Vanderpas J B, Contempré B, Duale N L, Goossens W, Bebe N, Thorpe R, Ntambue K, Dumont J, Thilly C H, Diplock A T
Public Health School, Free University of Brussels, Belgium.
Am J Clin Nutr. 1990 Dec;52(6):1087-93. doi: 10.1093/ajcn/52.6.1087.
Selenium status was determined in an endemic-goiter area and in a control area of Zaire. Compared with the reference values of a noniodine-deficient area, serum selenium in subjects living in the core of the northern Zaire endemic-goiter belt (Karawa villages) was seven times lower in 52 school-children and similarly low in 23 cretins; erythrocyte glutathione peroxidase (RBC-GPX) was five times lower in schoolchildren and still two times lower in cretins (P = 0.004). In a less severely iodine-deficient city of the same endemia (Businga), selenium status was moderately altered.
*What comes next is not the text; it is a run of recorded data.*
DET1 (105113845): light-mediated development protein DET1 isoform X1 [K10571]
APC11 (105134337): anaphase-promoting complex subunit 11 [K03358]
APC2 (105120855): anaphase-promoting complex subunit 2 isoform X1 [K03349]
105136611: cell division cycle 20.5, cofactor of APC complex-like [K03363]
105133894: cell division cycle 20.2, cofactor of APC complex-like [K03363]
105111164: cell division cycle 20.2, cofactor of APC complex-like [K03363]
105135336: cell division cycle 20.2, cofactor of APC complex-like [K03363]
105138233: cell division cycle 20.2, cofactor of APC complex-like [K03363]
105130667: protein FIZZY-RELATED 3-like [K03364]
105127571: protein FIZZY-RELATED 3-like [K03364]
105128974: protein FIZZY-RELATED 2-like isoform X1 [K03364]
105132191: protein FIZZY-RELATED 2-like [K03364]
EMB2771 (105107431): anaphase-promoting complex subunit 1 [K03348]
HBT (105142410): cell division cycle protein 27 homolog B isoform X1 [K03350]
105116582: LOW QUALITY PROTEIN: cell division cycle protein 27 homolog B-like [K03350]
APC4 (105108502): anaphase-promoting complex subunit 4 [K03351]
105139215: anaphase-promoting complex subunit 5 isoform X1 [K03352]
105139360: anaphase-promoting complex subunit 6 [K03353]
105109795: anaphase-promoting complex subunit 6-like [K03353]
105111792: anaphase-promoting complex subunit 7-like [K03354]
APC7 (105116091): anaphase-promoting complex subunit 7 isoform X1 [K03354]
105117131: anaphase-promoting complex subunit 7-like isoform X1 [K03354]
105118993: anaphase-promoting complex subunit 7-like [K03354]
APC8 (105138300): anaphase-promoting complex subunit 8 isoform X1 [K03355]
105126600: anaphase-promoting complex subunit 10-like [K03357]
105116202: anaphase-promoting complex subunit 10 [K03357]

The pathway described above: Ubiquitin mediated proteolysis - Populus euphratica (Euphrates poplar)
KEGG pathway peu04120
Class: Genetic Information Processing > Folding, sorting and degradation
Organism: Mus musculus (translated from human by orthology)
Evidence: text mining, prediction, high-throughput screens or automatic expansion of pathway diagrams; not curated as such by hand

Text-mined or predicted regulation:
- Transcription factors without a cited paper, each regulates transcription of [this gene product]: Cebpa, Egr1, Ets1, Fos, Foxp1, Hnf4a, Sox2, Spi1, Stat1, Tfap2c [PAZAR, DoRothEA confidence D]; Cebpd, Mef2c, Tgif2 [ReMap, DoRothEA confidence D]; Zbtb33 [HOCOMOCO, JASPAR, ReMap, DoRothEA confidence C]

Target: Ggnbp2
Identifier: Q5SV77
Protein name: Gametogenetin-binding protein 2
A KEGG organism pathway
Organism: Vescimonas coprocola (Prokaryotes > Bacteria > Clostridia > Vescimonas)

[Reactions]
3-Oxopalmitoyl-CoA <=> Tetradecanoyl-CoA + Acetyl-CoA. Tetradecanoyl-CoA + Acetyl-CoA <=> CoA + 3-Oxopalmitoyl-CoA (R03991, EC 2.3.1.16). Catalysed by acetyl-CoA acyltransferase: MM50RIKEN_22470.
3-Oxotetradecanoyl-CoA <=> Lauroyl-CoA + Acetyl-CoA. Lauroyl-CoA + Acetyl-CoA <=> CoA + 3-Oxotetradecanoyl-CoA (R03858, EC 2.3.1.16). Catalysed by acetyl-CoA acyltransferase: MM50RIKEN_22470.
3-Oxododecanoyl-CoA <=> Decanoyl-CoA + Acetyl-CoA. Decanoyl-CoA + Acetyl-CoA <=> CoA + 3-Oxododecanoyl-CoA (R04742, EC 2.3.1.16). Catalysed by acetyl-CoA acyltransferase: MM50RIKEN_22470.
3-Oxodecanoyl-CoA <=> Octanoyl-CoA + Acetyl-CoA. Octanoyl-CoA + Acetyl-CoA <=> CoA + 3-Oxodecanoyl-CoA (R03778, EC 2.3.1.16). Catalysed by acetyl-CoA acyltransferase: MM50RIKEN_22470.
3-Oxooctanoyl-CoA <=> Hexanoyl-CoA + Acetyl-CoA. Hexanoyl-CoA + Acetyl-CoA <=> CoA + 3-Oxooctanoyl-CoA (R04747, EC 2.3.1.16). Catalysed by acetyl-CoA acyltransferase: MM50RIKEN_22470.
Hexanoyl-CoA => trans-Hex-2-enoyl-CoA. Hexanoyl-CoA + FAD <=> trans-Hex-2-enoyl-CoA + FADH2 (R04751, EC 1.3.8.1). Catalysed by butyryl-CoA dehydrogenase: bcd2 (MM50RIKEN_11950).
3-Oxohexanoyl-CoA <=> Butanoyl-CoA + Acetyl-CoA. Acetyl-CoA + Butanoyl-CoA <=> CoA + 3-Oxohexanoyl-CoA (R01177, EC 2.3.1.16, 2.3.1.9). Catalysed by acetyl-CoA C-acetyltransferase: thl (MM50RIKEN_22850); acetyl-CoA acyltransferase: MM50RIKEN_22470.
Butanoyl-CoA => Crotonoyl-CoA. Butanoyl-CoA + FAD <=> FADH2 + Crotonoyl-CoA (R01175, EC 1.3.8.1). Catalysed by butyryl-CoA dehydrogenase: bcd2.
Acetoacetyl-CoA <=> Acetyl-CoA. 2 Acetyl-CoA <=> CoA + Acetoacetyl-CoA (R00238, EC 2.3.1.16, 2.3.1.9). Catalysed by acetyl-CoA C-acetyltransferase: thl; acetyl-CoA acyltransferase: MM50RIKEN_22470.
Hexadecanoic acid <=> Palmitoyl-CoA. ATP + Hexadecanoic acid + CoA <=> AMP + Palmitoyl-CoA + Diphosphate (R01280, EC 6.2.1.3). Catalysed by long-chain-fatty-acid---CoA ligase: lcfA (MM50RIKEN_16370).

The pathway described above: Fatty acid degradation - Vescimonas coprocola
KEGG pathway vcop00071
Class: Metabolism > Lipid metabolism

[Modules complete in this genome]
beta-Oxidation, acyl-CoA synthesis (M00086)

RBC-GPX activity was linearly associated with serum selenium concentration up to a value of 1140 nmol/L and leveled off at approximately 15 U/g Hb at greater selenium concentration. At Karawa villages, selenium supplementation normalized both the serum selenium and the RBC-GPX. This combined iodine and selenium deficiency could be associated with the elevated frequency of endemic myxedematous cretinism in Central Africa.